Felt

Suuns

Secretly Canadian – 2018
par Émile, le 19 mars 2018
8

Avec Hold/Still, Suuns était parvenu à s'imposer comme un groupe incontournable de la scène avant-gardiste de l'indie contemporain. Bien lancés sur des productions marquées par un mélange de pop, de musique électronique et de musique indus, le quatuor montréalais était monté en puissance pour atteindre ce qu'on pensait être un palier esthétique sur lequel ils allaient s'installer quelques temps. Que nenni. 

À peine deux ans plus tard, Felt réussit l'exploit d'être une claque, un putain de blizzard qui souffle sur des petites oreilles qui n'étaient pas vraiment prêtes. Si sur l'album précédent, le groupe nous laissait la possibilité de sourire, il n'en sera rien cette fois.
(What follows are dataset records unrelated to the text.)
Trehalose biosynthesis, D-glucose-1P => trehalose (module M00565, complete in this genome):
1. D-Glucose 1-phosphate <=> ADP-glucose. ATP + D-Glucose 1-phosphate <=> Diphosphate + ADP-glucose (R00948, EC 2.7.7.27). Catalysed by glucose-1-phosphate adenylyltransferase: glgC (ECNIH5_20455).
2. ADP-glucose <=> Amylose. ADP-glucose + Amylose <=> ADP + Amylose (R02421, EC 2.4.1.21). Catalysed by starch synthase: glgA (ECNIH5_20450).
3. Amylose <=> Starch (R02110, EC 2.4.1.18). Catalysed by 1,4-alpha-glucan branching enzyme: ECNIH5_20465.
4. Starch <=> Maltodextrin. Starch + n H2O <=> (n+1) Maltodextrin (R11261, EC 3.2.1.68). Catalysed by isoamylase: ECNIH5_11035.
5. Maltodextrin <=> 1-alpha-D-[(1->4)-alpha-D-Glucosyl](n-1)-alpha-D-glucopyranoside (R01824, EC 5.4.99.15). Catalysed by (1->4)-alpha-D-glucan 1-alpha-D-glucosylmutase: ECNIH5_11030.
6. 1-alpha-D-[(1->4)-alpha-D-Glucosyl](n-1)-alpha-D-glucopyranoside <=> alpha,alpha-Trehalose. 1-alpha-D-[(1->4)-alpha-D-Glucosyl](n-1)-alpha-D-glucopyranoside + H2O <=> alpha,alpha-Trehalose + Maltodextrin (R11256, EC 3.2.1.141). Catalysed by maltooligosyltrehalose trehalohydrolase: ECNIH5_11025.

Pantothenate biosynthesis, valine/L-aspartate => pantothenate (module M00119, complete in this genome):
1. L-Valine <=> 3-Methyl-2-oxobutanoic acid. Reaction R01214 (ECNIH5_21280), as in step 5 of module M00019.
- 2-hydroxybutyrate [cytosol] + AKG [extracellular] → 2-hydroxybutyrate [extracellular] + AKG [cytosol]. MAR06030, encoded by SLC16A8 or SLC16A6 or SLC16A7 or SLC16A3 or SLC16A1 or SLC16A4 or SLC16A5. PMID 12739169. Closed in the default model.
- acetoacetate [extracellular] + AKG [cytosol] → acetoacetate [cytosol] + AKG [extracellular]. MAR06025, encoded by SLC16A8 or SLC16A6 or SLC16A7 or SLC16A3 or SLC16A1 or SLC16A4 or SLC16A5. PMID 12739169. Closed in the default model.
- acetoacetate [cytosol] + propanoate [extracellular] → acetoacetate [extracellular] + propanoate [cytosol]. MAR06003, encoded by SLC16A8 or SLC16A6 or SLC16A7 or SLC16A3 or SLC16A1 or SLC16A4 or SLC16A5. PMID 12739169. Closed in the default model.
- (R)-3-hydroxybutanoate [cytosol] + acetoacetate [extracellular] → (R)-3-hydroxybutanoate [extracellular] + acetoacetate [cytosol]. MAR06047, encoded by SLC16A8 or SLC16A6 or SLC16A7 or SLC16A3 or SLC16A1 or SLC16A4 or SLC16A5. PMID 12739169. Closed in the default model.
- acetoacetate [cytosol] + butyrate [extracellular] → acetoacetate [extracellular] + butyrate [cytosol]. MAR06046, encoded by SLC16A8 or SLC16A6 or SLC16A7 or SLC16A3 or SLC16A1 or SLC16A4 or SLC16A5. PMID 12739169. Closed in the default model.
- butyrate [cytosol] + pyruvate [extracellular] → butyrate [extracellular] + pyruvate [cytosol]. MAR06019, encoded by SLC16A8 or SLC16A6 or SLC16A7 or SLC16A3 or SLC16A1 or SLC16A4 or SLC16A5. PMID 12739169. Closed in the default model.
- butyrate [extracellular] → butyrate [cytosol]. MAR00155, encoded by SLC27A6 or FABP3 or SLC27A1 or CD36 or SLC27A3 or FABP2 or FABP1 or FABP7 or FABP5 or SLC27A4 or FABP6 or FABP4 or FABP12 or FABP9. Closed in the default model.
- butyrate [cytosol] + formate [extracellular] → butyrate [extracellular] + formate [cytosol]. MAR06039, encoded by SLC16A8 or SLC16A6 or SLC16A7 or SLC16A3 or SLC16A1 or SLC16A4 or SLC16A5. PMID 12739169. Closed in the default model.
- 2-hydroxybutyrate [cytosol] + butyrate [extracellular] → 2-hydroxybutyrate [extracellular] + butyrate [cytosol]. MAR06012, encoded by SLC16A8 or SLC16A6 or SLC16A7 or SLC16A3 or SLC16A1 or SLC16A4 or SLC16A5. PMID 12739169. Closed in the default model.
- butyrate [cytosol] + propanoate [extracellular] → butyrate [extracellular] + propanoate [cytosol]. MAR06043, encoded by SLC16A8 or SLC16A6 or SLC16A7 or SLC16A3 or SLC16A1 or SLC16A4 or SLC16A5. PMID 12739169. Closed in the default model.
- AKG [cytosol] + butyrate [extracellular] → AKG [extracellular] + butyrate [cytosol]. MAR06027, encoded by SLC16A8 or SLC16A6 or SLC16A7 or SLC16A3 or SLC16A1 or SLC16A4 or SLC16A5. PMID 12739169. Closed in the default model.
- AKG [cytosol] + 4-hydroxy-2-quinolinecarboxylic acid [extracellular] ⇌ 4-hydroxy-2-quinolinecarboxylic acid [cytosol] + AKG [extracellular]. Transport of Kynurenic Acid, encoded by SLC22A8 or SLC22A6.
- 2-oxoadipate [cytosol] + AKG [extracellular] → AKG [cytosol] + 2-oxoadipate [extracellular]. Transport of 2-Oxoadipate by Alpha-Ketoglutarate Antiport (EC 3.1.1.4), no gene assigned. Closed in the default model.
- AKG [cytosol] + L-lactate [extracellular] → AKG [extracellular] + L-lactate [cytosol]. MAR06026, encoded by SLC16A8 or SLC16A6 or SLC16A7 or SLC16A3 or SLC16A1 or SLC16A4 or SLC16A5. PMID 12739169. Closed in the default model.
- AKG [extracellular] + homovanillate [cytosol] → AKG [cytosol] + homovanillate [extracellular]. Transport of Homovanillate by Oat3, encoded by SLC22A8. PMID 11967025, 12679720, 21865262. Closed in the default model.
- AKG [cytosol] + retinoate [extracellular] → AKG [extracellular] + retinoate [cytosol]. MAR06028, encoded by SLC16A8 or SLC16A6 or SLC16A7 or SLC16A3 or SLC16A1 or SLC16A4 or SLC16A5. PMID 12739169. Closed in the default model.
- AKG [extracellular] + 3-Hydroxy-Glutarate [cytosol] ⇌ AKG [cytosol] + 3-Hydroxy-Glutarate [extracellular]. Transport of 3-Hydroxy-Glutarate, Extracellular, Antiport, encoded by SLC22A8.
- AKG [cytosol] + dehydroepiandrosterone sulfate [extracellular] → AKG [extracellular] + dehydroepiandrosterone sulfate [cytosol]. MAR09623, encoded by SLC22A7 or SLC22A11. Closed in the default model.
- AKG [extracellular] + 2-Hydroxy-Glutarate [cytosol] → AKG [cytosol] + 2-Hydroxy-Glutarate [extracellular]. Transport of 2-Hydroxy-Glutarate, Extracellular, Antiport, encoded by SLC22A8. Closed in the default model.
- AKG [cytosol] + estrone 3-sulfate [extracellular] → AKG [extracellular] + estrone 3-sulfate [cytosol]. MAR09624, encoded by SLC22A7 or SLC22A11. Closed in the default model.
- AKG [extracellular] + Glutarate [cytosol] → AKG [cytosol] + Glutarate [extracellular]. Transport of Glutarate, Extracellular, Antiport, encoded by SLC22A8. Closed in the default model.
- AKG [cytosol] + L-2-aminoadipate [mitochondria] → AKG [mitochondria] + L-2-aminoadipate [cytosol]. MAR08022, encoded by SLC25A21. Closed in the default model.
- 2-oxoadipate [cytosol] + AKG [mitochondria] ⇌ 2-oxoadipate [mitochondria] + AKG [cytosol]. MAR04237, encoded by SLC25A21. PMID 14598172.
- AKG [cytosol] + succinate [mitochondria] ⇌ AKG [mitochondria] + succinate [cytosol]. MAR04851, encoded by SLC25A10. PMID 14598172, 17173541, 18406340, 10585886, 4424886, 4441366, 5099217, 8329439.
- AKG [cytosol] + malate [mitochondria] ⇌ AKG [mitochondria] + malate [cytosol]. MAR04852, encoded by SLC25A11. PMID 14598172, 17173541, 18406340, 10585886, 4424886, 4441366, 5099217, 8329439.
- AKG [mitochondria] + citrate [cytosol] + H+ [cytosol] → AKG [cytosol] + citrate [mitochondria] + H+ [mitochondria]. MAR06286, encoded by SLC25A1. PMID 14598172.
- AKG [cytosol] + Pi [mitochondria] → AKG [mitochondria] + Pi [cytosol]. MAR06330, encoded by SLC25A10. PMID 14598172, 10585886, 4424886, 4441366, 5099217, 8329439.
- AKG [mitochondria] + H+ [cytosol] + isocitrate [cytosol] → AKG [cytosol] + H+ [mitochondria] + isocitrate [mitochondria]. MAR06289, encoded by SLC25A1. PMID 14598172.
- AKG [cytosol] + GSH [mitochondria] ⇌ AKG [mitochondria] + GSH [cytosol]. MAR06391, encoded by SLC25A11. PMID 15845418.
- AKG [mitochondria] + cis-aconitate [cytosol] + H+ [cytosol] → AKG [cytosol] + cis-aconitate [mitochondria] + H+ [mitochondria]. MAR06293, encoded by SLC25A1. PMID 14598172.
- AKG [cytosol] + isocitrate [peroxisome] → AKG [peroxisome] + isocitrate [cytosol]. MAR00713, encoded by HIF1A. PMID 16919238, 14598172, 18406340, 8132483, 16919238, 17173541.
- AKG [cytosol] ⇌ AKG [peroxisome]. MAR07797, no gene assigned.
- citrate [cytosol] + isocitrate [mitochondria] ⇌ citrate [mitochondria] + isocitrate [cytosol]. MAR04972, encoded by SLC25A1. PMID 14598172.
- citrate [mitochondria] + H+ [mitochondria] + malate [cytosol] → citrate [cytosol] + H+ [cytosol] + malate [mitochondria]. MAR04964, encoded by SLC25A1. PMID 14598172, 18406340, 8132483, 16919238, 17173541.
- citrate [mitochondria] + PEP [cytosol] ⇌ citrate [cytosol] + PEP [mitochondria]. MAR04971, encoded by SLC25A1. PMID 14598172.
- cis-aconitate [cytosol] + citrate [mitochondria] ⇌ cis-aconitate [mitochondria] + citrate [cytosol]. MAR06276, encoded by SLC25A1. PMID 14598172.
- cis-aconitate [cytosol] + isocitrate [mitochondria] ⇌ cis-aconitate [mitochondria] + isocitrate [cytosol]. MAR06277, encoded by SLC25A1. PMID 14598172.
- cis-aconitate [mitochondria] + PEP [cytosol] ⇌ cis-aconitate [cytosol] + PEP [mitochondria]. MAR06298, encoded by SLC25A1. PMID 14598172.
- cis-aconitate [cytosol] + H+ [cytosol] + succinate [mitochondria] → cis-aconitate [mitochondria] + H+ [mitochondria] + succinate [cytosol]. MAR06294, encoded by SLC25A1. PMID 14598172.
- AKG [cytosol] + cis-aconitate [mitochondria] ⇌ AKG [mitochondria] + cis-aconitate [cytosol]. Mitochondrial Carrier (Mc) Tcdb:2.A.29.7.2, encoded by SLC25A1. PMID 14598172, 16919238, 17173541, 18406340, 8132483.
- AKG [cytosol] + isocitrate [mitochondria] ⇌ AKG [mitochondria] + isocitrate [cytosol]. Mitochondrial Carrier (Mc) Tcdb:2.A.29.7.2, encoded by SLC25A1. PMID 14598172, 16919238, 17173541, 18406340, 8132483.
- AKG [cytosol] + citrate [mitochondria] ⇌ AKG [mitochondria] + citrate [cytosol]. Mitochondrial Carrier (Mc) Tcdb:2.A.29.7.2, encoded by SLC25A1. PMID 14598172, 16919238, 17173541, 18406340, 8132483.
- citrate [cytosol] + H+ [cytosol] + succinate [mitochondria] → citrate [mitochondria] + H+ [mitochondria] + succinate [cytosol]. MAR06287, encoded by SLC25A1. PMID 14598172.
- citrate [mitochondria] → citrate [cytosol]. MAR04957, no gene assigned.
- citrate [cytosol] + H+ [cytosol] + oxalate [mitochondria] → citrate [mitochondria] + H+ [mitochondria] + oxalate [cytosol]. MAR06288, encoded by SLC25A1. PMID 14598172.
- citrate [cytosol] + malate [mitochondria] ⇌ citrate [mitochondria] + malate [cytosol]. Citrate Transport, Mitochondrial (EC 4.2.1.56), encoded by SLC25A1. PMID 14598172.
- citrate [cytosol] + succinate [mitochondria] ⇌ citrate [mitochondria] + succinate [cytosol]. Mitochondrial Carrier (Mc) Tcdb:2.A.29.7.2, encoded by SLC25A1. PMID 14598172, 16919238, 17173541, 18406340, 8132483.
- citrate [mitochondria] + oxalate [cytosol] ⇌ citrate [cytosol] + oxalate [mitochondria]. Mitochondrial Carrier (Mc) Tcdb:2.A.29.7.2, encoded by SLC25A1. PMID 14598172, 16919238, 17173541, 18406340, 8132483.
- H+ [cytosol] + isocitrate [cytosol] + oxalate [mitochondria] → H+ [mitochondria] + isocitrate [mitochondria] + oxalate [cytosol]. MAR06292, encoded by SLC25A1. PMID 14598172.
- isocitrate [mitochondria] + PEP [cytosol] ⇌ isocitrate [cytosol] + PEP [mitochondria]. MAR06297, encoded by SLC25A1. PMID 14598172.
- H+ [cytosol] + isocitrate [cytosol] + succinate [mitochondria] → H+ [mitochondria] + isocitrate [mitochondria] + succinate [cytosol]. MAR06290, encoded by SLC25A1. PMID 14598172.
- isocitrate [mitochondria] + malate [cytosol] ⇌ isocitrate [cytosol] + malate [mitochondria]. Mitochondrial Carrier (Mc) Tcdb:2.A.29.7.2, encoded by SLC25A1. PMID 14598172, 16919238, 17173541, 18406340, 8132483.
- H+ [cytosol] + isocitrate [cytosol] + malate [mitochondria] → H+ [mitochondria] + isocitrate [mitochondria] + malate [cytosol]. MAR06291, encoded by SLC25A1. PMID 14598172.
- isocitrate [mitochondria] + succinate [cytosol] ⇌ isocitrate [cytosol] + succinate [mitochondria]. Mitochondrial Carrier (Mc) Tcdb:2.A.29.7.2, encoded by SLC25A1. PMID 14598172, 16919238, 17173541, 18406340, 8132483.
- isocitrate [cytosol] ⇌ isocitrate [peroxisome]. MAR06986, no gene assigned.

Tout est si froid, si impersonnellement précis, et si passionnément bizarre, qu'on a l'impression d'être face à une version musicale d'un roman de H.P. Lovecraft.

On se gardera tout de même de dire que la musique de Suuns a complètement changé en deux ans. Ce serait faux et ne rendrait pas hommage à la cohérence de leur évolution. Mais il est clair que le groupe a décidé de laisser tomber certains éléments qui pourtant étaient caractéristiques de leur musique. Ainsi, l'électronique n'est plus directement utilisée comme une référence à la techno ou au dub, mais simplement dans le travail rythmique, pour donner une ampleur à un morceau grâce à un passage où le kick se rapproche presque du gabber, comme sur l'incroyable « After the Fall », ou alors subtilement comme sur le très beau « Peace and Love ».

Une partie électronique très épurée donc, et un retour à l'essentiel. La formation se résume souvent au trio guitare-basse-batterie, mais à la sauce Suuns évidemment. Il suffit de se jeter à corps perdu dans le premier morceau, qui donne d'ailleurs le ton du disque, pour s'en rendre compte: de la simplicité, des éléments majoritairement électriques et acoustiques, et surtout une bonne grosse dose de bizarre bien explicitée par une caisse claire complètement déphasée. Seul « Materials », morceau de clôture de l'album, se rapproche de ce que le groupe avait pu produire par le passé.

Et c'est là qu'on comprend tout le travail que Suuns a su faire sur la voix. Ben Shemie était souvent encerclé par des sonorités parasites, ce qui a parfois pu faire dire que Suuns était un groupe de shoegaze. On soutiendrait plus difficilement cela à l'heure actuelle. Sur « X-ALT » par exemple, les instruments restent en ligne de fond comme sur un vieux mixage d'un album de Richard Hell alors que la voix, bien que vocodée, émerge au-devant de l'ensemble. Dans cette même perspective, la simplicité vocale de « Make It Real » nous avait fait peur par excès de candeur. Suuns aurait viré pop ? Pas du tout. L'album lui donne un tout autre sens: le single préparant la sortie de l'album est l'îlot de tendresse nécessaire pour saisir avec sécurité un album complexe, présentant une violence résidant principalement dans son étrangeté.

Avec Felt, Suuns est en train de devenir un des grands groupes de sa génération. Calmement mais magnifiquement, les quatre Canadiens redonnent un sens puissant et moderne à l'appellation cold wave, et nous rassurent sur leur capacité à toujours évoluer vers du meilleur et à produire un incroyable numéro d'équilibriste sur ce mince fil qui sépare la pop de la musique expérimentale.